BEGIN STORED DATA
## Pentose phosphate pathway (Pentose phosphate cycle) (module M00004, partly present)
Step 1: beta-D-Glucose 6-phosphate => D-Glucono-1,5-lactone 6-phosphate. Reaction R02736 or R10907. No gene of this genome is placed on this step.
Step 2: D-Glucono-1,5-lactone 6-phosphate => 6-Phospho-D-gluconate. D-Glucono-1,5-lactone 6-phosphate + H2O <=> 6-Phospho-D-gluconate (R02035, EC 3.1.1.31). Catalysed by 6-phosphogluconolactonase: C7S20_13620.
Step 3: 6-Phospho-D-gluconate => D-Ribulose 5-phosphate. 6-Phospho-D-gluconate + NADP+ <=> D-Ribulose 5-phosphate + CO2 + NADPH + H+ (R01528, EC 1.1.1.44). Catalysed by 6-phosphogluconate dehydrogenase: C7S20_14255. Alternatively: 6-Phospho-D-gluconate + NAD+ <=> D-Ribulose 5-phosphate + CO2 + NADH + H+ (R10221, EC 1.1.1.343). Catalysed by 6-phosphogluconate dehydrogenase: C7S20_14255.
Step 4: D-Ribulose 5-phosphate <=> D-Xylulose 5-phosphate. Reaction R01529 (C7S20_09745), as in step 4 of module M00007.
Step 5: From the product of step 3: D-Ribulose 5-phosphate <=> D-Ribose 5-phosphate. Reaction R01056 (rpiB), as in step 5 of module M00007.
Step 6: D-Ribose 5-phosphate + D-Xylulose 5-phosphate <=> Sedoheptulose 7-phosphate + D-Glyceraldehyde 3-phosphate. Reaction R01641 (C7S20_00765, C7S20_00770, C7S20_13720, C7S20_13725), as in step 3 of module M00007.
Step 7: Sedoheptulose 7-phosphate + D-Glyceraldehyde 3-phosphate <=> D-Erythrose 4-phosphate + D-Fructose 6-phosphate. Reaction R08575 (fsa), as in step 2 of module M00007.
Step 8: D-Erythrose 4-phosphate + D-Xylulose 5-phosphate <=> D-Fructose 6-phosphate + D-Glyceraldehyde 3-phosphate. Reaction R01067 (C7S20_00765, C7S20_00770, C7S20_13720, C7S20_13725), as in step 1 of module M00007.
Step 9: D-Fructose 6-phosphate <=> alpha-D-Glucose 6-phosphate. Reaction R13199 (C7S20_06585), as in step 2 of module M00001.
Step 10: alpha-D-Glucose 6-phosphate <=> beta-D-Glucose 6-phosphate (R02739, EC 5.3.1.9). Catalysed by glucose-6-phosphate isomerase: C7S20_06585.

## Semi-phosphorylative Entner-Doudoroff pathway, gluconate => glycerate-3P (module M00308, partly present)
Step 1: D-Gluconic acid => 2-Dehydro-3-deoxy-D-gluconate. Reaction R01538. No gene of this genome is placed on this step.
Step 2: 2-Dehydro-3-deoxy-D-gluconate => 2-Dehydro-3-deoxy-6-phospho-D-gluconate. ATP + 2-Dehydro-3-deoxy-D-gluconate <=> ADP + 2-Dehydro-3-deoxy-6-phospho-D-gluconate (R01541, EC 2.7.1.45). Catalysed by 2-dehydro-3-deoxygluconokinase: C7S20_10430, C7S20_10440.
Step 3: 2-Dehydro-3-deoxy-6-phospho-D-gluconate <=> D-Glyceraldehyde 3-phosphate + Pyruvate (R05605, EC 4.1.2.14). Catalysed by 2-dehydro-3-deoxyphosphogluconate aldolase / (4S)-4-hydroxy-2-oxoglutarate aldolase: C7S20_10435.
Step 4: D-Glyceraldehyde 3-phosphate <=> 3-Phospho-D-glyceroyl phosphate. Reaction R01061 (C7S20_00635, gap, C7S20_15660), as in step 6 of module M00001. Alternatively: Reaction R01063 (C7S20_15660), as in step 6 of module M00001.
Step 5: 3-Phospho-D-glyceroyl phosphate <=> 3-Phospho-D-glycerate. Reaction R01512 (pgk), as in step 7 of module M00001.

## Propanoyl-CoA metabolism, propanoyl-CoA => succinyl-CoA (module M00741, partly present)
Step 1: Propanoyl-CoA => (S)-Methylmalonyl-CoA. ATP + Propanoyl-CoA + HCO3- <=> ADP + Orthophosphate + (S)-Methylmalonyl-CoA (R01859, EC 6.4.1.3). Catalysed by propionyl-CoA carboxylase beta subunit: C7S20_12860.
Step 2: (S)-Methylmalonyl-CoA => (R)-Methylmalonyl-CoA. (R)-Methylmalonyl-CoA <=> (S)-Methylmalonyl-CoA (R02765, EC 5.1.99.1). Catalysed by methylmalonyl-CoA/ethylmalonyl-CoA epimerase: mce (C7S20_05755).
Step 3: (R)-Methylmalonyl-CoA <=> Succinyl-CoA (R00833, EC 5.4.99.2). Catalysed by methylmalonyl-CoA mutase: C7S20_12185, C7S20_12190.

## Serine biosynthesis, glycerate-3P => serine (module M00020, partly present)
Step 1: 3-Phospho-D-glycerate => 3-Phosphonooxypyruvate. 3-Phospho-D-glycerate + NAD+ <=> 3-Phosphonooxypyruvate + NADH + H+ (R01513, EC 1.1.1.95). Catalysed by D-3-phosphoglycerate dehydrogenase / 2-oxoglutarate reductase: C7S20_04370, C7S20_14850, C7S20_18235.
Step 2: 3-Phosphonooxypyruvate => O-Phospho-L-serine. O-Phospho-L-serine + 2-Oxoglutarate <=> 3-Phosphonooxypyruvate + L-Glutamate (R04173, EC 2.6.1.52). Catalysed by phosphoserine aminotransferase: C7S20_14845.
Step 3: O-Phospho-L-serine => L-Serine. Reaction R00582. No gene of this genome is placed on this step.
END STORED DATA
BEGIN STORED DATA
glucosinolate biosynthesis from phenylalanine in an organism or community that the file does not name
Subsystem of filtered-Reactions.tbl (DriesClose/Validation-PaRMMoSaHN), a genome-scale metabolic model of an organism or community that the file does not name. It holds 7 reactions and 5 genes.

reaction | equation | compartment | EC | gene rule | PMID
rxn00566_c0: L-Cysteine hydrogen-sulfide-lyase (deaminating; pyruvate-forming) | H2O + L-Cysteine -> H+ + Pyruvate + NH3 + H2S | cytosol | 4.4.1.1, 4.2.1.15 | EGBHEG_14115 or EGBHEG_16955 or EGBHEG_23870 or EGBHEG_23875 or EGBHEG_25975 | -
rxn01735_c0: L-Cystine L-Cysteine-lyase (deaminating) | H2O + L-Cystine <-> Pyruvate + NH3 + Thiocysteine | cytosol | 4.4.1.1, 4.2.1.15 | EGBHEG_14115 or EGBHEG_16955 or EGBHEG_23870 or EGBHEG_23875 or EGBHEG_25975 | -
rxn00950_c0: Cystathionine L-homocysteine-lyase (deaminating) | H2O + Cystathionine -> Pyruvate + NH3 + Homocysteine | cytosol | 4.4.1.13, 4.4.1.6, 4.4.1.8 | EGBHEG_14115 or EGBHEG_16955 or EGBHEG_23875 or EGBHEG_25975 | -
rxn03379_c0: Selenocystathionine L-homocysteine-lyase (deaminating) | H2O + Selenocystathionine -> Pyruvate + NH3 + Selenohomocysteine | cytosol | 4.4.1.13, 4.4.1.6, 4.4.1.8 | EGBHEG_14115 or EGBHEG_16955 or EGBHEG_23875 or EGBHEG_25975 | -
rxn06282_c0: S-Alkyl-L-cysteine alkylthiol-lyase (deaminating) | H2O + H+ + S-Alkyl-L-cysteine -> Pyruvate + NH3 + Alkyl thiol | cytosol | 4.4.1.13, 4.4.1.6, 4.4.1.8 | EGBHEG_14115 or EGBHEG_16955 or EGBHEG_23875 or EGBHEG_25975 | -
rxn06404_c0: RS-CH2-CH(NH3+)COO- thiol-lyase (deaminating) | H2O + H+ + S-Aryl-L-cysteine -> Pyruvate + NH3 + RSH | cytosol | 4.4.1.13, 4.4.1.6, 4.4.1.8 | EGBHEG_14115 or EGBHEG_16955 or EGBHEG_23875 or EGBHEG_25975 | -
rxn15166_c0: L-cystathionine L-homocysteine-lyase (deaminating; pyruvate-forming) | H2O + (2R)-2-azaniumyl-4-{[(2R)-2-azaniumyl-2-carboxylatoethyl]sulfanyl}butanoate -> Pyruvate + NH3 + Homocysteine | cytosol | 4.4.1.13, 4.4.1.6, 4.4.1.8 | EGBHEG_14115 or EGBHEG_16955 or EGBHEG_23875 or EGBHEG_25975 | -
END STORED DATA
BEGIN STORED DATA
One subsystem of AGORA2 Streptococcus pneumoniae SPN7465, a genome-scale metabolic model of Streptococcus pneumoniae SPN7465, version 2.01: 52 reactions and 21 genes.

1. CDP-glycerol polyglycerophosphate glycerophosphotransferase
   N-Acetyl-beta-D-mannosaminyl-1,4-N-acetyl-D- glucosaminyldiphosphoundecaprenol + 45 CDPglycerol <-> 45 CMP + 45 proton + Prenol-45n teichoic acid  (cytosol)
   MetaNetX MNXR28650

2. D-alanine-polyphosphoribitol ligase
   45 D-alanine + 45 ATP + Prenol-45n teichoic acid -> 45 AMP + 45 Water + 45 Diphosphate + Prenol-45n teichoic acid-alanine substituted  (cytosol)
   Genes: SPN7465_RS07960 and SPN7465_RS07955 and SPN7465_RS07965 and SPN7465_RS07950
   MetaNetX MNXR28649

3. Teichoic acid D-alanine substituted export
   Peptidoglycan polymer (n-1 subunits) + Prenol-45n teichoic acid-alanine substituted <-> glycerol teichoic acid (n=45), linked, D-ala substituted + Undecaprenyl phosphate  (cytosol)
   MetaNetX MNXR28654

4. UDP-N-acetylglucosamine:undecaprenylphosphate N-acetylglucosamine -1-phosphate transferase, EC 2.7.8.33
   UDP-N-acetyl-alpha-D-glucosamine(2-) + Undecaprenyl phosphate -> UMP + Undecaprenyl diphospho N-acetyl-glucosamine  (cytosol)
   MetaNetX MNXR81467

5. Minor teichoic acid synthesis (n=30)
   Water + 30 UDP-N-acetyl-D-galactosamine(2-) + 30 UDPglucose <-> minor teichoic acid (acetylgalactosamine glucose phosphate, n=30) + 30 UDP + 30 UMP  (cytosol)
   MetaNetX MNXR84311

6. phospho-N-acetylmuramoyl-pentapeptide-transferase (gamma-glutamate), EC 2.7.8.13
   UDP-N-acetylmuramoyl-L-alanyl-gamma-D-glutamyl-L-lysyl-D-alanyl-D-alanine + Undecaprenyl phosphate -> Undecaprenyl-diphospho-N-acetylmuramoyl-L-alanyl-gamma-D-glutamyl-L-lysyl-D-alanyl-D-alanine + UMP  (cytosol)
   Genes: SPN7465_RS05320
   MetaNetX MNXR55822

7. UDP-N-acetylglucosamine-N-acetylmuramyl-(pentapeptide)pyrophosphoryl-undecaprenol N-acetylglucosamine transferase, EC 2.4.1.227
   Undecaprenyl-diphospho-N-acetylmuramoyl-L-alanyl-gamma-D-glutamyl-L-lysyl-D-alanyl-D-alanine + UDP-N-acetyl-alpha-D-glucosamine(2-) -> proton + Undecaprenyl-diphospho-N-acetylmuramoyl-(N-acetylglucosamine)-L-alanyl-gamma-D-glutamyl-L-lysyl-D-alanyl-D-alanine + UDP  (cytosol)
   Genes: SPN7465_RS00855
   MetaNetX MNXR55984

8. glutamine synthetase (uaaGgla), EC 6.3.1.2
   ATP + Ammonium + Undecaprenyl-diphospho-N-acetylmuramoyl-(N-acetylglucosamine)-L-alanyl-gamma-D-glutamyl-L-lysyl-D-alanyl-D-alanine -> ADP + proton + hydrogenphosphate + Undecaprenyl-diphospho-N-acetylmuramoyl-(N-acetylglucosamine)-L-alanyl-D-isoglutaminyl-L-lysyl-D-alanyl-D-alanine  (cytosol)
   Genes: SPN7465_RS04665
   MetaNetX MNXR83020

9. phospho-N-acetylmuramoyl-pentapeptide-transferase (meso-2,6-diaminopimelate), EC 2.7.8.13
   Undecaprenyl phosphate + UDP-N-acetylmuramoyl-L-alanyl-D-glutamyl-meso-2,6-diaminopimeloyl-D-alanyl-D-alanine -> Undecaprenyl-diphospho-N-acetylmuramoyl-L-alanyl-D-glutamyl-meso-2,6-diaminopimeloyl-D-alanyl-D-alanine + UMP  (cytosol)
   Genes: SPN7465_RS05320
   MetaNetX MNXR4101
END STORED DATA
For the listing above, print only the lines starting at the line containing "Step 1: Propanoyl-CoA" and ending at the line containing "Step 2: (S)-Methylmalonyl-CoA", exactly, both included.

*EXERCISE ANSWER*.
Step 1: Propanoyl-CoA => (S)-Methylmalonyl-CoA. ATP + Propanoyl-CoA + HCO3- <=> ADP + Orthophosphate + (S)-Methylmalonyl-CoA (R01859, EC 6.4.1.3). Catalysed by propionyl-CoA carboxylase beta subunit: C7S20_12860.
Step 2: (S)-Methylmalonyl-CoA => (R)-Methylmalonyl-CoA. (R)-Methylmalonyl-CoA <=> (S)-Methylmalonyl-CoA (R02765, EC 5.1.99.1). Catalysed by methylmalonyl-CoA/ethylmalonyl-CoA epimerase: mce (C7S20_05755).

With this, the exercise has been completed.